++++ Input data ++++
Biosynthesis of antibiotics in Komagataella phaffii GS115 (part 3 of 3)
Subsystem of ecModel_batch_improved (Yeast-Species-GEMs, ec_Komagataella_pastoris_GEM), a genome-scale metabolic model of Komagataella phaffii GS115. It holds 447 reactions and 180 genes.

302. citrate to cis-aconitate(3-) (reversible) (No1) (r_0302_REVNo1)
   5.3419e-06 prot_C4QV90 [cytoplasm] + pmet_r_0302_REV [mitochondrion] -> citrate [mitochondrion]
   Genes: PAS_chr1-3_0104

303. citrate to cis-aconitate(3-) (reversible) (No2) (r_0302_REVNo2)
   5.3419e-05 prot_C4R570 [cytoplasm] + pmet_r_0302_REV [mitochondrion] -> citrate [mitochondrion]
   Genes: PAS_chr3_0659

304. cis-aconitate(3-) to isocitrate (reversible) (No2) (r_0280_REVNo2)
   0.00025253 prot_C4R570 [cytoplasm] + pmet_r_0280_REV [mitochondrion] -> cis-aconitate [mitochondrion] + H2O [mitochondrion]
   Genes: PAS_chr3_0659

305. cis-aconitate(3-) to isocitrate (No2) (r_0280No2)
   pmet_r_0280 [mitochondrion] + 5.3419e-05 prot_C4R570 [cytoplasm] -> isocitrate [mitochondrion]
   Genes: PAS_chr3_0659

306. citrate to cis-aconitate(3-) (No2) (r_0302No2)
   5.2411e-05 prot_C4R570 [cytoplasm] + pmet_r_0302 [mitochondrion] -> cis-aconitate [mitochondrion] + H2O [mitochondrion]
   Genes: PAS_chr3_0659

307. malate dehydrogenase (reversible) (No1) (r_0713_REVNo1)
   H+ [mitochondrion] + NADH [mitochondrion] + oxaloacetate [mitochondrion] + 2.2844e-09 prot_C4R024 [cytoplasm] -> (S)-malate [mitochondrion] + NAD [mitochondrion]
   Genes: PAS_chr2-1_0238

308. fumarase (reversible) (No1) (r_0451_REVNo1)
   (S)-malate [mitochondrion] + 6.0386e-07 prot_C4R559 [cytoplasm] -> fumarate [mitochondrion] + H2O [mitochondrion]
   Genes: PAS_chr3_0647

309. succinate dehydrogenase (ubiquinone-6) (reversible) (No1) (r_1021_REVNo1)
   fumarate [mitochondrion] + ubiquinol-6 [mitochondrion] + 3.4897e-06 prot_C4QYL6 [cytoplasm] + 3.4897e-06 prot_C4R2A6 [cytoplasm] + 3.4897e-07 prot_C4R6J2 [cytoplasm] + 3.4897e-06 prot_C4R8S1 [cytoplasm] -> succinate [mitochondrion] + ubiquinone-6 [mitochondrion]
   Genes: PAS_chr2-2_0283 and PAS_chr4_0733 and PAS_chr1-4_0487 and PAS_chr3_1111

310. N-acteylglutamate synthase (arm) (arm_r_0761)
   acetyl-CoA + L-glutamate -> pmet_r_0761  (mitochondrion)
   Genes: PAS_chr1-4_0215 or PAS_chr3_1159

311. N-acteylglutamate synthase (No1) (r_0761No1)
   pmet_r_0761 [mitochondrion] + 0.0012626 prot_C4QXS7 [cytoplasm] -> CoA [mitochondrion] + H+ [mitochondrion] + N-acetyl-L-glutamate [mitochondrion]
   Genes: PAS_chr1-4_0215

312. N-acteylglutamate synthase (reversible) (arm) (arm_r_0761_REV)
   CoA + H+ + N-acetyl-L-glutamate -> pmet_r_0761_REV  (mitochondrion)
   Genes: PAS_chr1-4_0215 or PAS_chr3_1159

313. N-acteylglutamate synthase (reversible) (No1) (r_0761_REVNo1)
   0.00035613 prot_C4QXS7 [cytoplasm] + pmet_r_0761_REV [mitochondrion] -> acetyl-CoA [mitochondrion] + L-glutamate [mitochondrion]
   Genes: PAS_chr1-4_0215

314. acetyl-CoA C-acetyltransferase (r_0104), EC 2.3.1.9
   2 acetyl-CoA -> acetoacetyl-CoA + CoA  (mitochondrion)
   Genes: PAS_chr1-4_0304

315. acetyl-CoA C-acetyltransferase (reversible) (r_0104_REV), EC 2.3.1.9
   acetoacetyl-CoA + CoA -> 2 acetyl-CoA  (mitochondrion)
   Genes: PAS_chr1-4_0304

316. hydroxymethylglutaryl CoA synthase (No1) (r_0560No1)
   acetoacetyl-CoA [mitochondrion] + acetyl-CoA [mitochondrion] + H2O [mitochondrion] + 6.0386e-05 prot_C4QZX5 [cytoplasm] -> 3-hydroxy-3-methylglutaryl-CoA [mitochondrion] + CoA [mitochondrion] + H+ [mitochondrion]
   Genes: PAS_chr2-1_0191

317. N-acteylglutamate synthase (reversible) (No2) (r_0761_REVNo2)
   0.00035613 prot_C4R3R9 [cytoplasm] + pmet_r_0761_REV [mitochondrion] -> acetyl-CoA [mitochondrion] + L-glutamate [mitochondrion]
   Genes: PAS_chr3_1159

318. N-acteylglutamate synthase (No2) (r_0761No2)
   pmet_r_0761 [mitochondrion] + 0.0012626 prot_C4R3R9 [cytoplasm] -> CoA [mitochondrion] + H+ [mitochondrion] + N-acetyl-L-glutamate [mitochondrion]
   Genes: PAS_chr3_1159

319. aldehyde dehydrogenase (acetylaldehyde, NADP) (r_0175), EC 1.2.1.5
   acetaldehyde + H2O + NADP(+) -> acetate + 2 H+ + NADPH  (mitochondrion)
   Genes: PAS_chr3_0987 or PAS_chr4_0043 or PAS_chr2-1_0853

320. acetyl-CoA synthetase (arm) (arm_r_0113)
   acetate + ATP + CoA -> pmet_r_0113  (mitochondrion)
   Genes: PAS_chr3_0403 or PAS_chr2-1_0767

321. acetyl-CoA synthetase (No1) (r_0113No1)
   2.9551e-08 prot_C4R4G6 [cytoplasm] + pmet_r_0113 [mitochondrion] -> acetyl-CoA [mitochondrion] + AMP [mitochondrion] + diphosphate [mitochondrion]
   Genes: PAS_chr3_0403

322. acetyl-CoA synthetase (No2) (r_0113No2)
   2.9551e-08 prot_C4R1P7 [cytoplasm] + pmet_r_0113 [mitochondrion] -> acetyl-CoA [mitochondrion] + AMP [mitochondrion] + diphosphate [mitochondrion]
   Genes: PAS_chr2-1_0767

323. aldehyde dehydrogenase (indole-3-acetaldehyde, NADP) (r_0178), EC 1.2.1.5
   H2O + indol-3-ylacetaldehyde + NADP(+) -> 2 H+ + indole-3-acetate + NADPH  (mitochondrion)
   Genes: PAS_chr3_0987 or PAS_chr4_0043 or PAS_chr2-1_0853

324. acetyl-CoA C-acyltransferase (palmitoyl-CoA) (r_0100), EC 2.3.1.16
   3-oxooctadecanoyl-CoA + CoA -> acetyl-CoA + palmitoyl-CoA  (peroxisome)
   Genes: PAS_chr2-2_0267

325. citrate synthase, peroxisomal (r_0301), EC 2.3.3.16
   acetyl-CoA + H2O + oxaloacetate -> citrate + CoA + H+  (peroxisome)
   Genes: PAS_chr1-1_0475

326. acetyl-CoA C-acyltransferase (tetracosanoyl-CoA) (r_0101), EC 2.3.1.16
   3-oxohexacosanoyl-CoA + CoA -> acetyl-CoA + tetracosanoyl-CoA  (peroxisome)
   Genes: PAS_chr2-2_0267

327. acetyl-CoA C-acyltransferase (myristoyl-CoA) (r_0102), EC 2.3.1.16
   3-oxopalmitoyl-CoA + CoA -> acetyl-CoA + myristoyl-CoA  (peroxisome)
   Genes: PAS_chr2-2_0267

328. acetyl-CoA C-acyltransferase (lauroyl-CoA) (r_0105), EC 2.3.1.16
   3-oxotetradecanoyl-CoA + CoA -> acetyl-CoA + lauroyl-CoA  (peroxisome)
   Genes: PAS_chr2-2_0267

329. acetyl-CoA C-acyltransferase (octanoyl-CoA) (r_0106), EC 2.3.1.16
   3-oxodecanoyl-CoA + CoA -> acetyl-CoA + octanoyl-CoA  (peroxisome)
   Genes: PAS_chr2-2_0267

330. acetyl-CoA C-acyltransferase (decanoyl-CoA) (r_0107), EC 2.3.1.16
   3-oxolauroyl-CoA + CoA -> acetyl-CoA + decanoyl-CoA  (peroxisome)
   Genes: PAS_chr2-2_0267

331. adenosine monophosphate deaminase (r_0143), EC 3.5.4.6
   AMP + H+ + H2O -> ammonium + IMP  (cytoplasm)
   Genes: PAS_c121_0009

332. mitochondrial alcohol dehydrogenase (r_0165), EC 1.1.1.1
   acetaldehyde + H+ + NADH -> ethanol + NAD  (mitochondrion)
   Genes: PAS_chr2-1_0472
++++
++++ Input data ++++
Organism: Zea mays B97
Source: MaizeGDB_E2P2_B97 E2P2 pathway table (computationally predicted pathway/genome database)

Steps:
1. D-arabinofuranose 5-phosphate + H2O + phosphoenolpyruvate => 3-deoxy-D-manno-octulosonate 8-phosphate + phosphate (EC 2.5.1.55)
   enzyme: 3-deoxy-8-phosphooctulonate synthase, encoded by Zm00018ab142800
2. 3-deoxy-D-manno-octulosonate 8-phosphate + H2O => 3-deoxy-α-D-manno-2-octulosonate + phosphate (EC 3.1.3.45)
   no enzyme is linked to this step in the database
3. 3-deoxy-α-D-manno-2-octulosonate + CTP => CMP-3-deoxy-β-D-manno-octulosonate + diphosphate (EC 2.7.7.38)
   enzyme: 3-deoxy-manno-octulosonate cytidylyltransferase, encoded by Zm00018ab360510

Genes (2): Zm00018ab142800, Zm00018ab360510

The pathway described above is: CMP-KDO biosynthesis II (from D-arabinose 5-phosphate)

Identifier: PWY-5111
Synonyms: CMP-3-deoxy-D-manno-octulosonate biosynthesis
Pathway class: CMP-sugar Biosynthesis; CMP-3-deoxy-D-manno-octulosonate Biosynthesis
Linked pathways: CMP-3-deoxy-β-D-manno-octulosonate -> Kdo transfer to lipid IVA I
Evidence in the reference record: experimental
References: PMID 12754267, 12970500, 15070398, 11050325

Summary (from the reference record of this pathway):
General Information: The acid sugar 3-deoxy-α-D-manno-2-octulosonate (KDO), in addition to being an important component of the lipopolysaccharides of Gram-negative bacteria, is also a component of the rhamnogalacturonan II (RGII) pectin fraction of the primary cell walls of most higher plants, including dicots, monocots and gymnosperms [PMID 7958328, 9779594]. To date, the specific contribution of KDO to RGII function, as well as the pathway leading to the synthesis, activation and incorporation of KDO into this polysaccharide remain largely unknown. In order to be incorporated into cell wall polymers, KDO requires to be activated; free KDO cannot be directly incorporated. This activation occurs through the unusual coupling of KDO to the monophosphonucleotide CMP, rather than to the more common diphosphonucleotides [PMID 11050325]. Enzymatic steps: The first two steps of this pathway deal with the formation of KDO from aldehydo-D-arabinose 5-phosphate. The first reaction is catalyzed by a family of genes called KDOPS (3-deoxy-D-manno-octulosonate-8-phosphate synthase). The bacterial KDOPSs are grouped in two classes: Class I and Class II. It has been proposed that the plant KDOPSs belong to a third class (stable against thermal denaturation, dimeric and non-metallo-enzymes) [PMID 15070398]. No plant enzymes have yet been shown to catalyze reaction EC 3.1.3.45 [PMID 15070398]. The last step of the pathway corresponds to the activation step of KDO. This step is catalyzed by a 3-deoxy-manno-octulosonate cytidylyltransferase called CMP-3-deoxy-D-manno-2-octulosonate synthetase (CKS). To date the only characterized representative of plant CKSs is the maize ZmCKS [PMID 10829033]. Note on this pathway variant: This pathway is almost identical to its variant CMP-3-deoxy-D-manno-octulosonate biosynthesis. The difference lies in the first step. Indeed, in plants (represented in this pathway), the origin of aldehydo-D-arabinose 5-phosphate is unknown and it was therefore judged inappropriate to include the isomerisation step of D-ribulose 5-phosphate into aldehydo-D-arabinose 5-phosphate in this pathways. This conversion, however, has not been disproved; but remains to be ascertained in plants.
++++
Work order » Only lines containing the word "acteylglutamate" matter here: count them in the entries and give the number, nothing else.

Reply » 6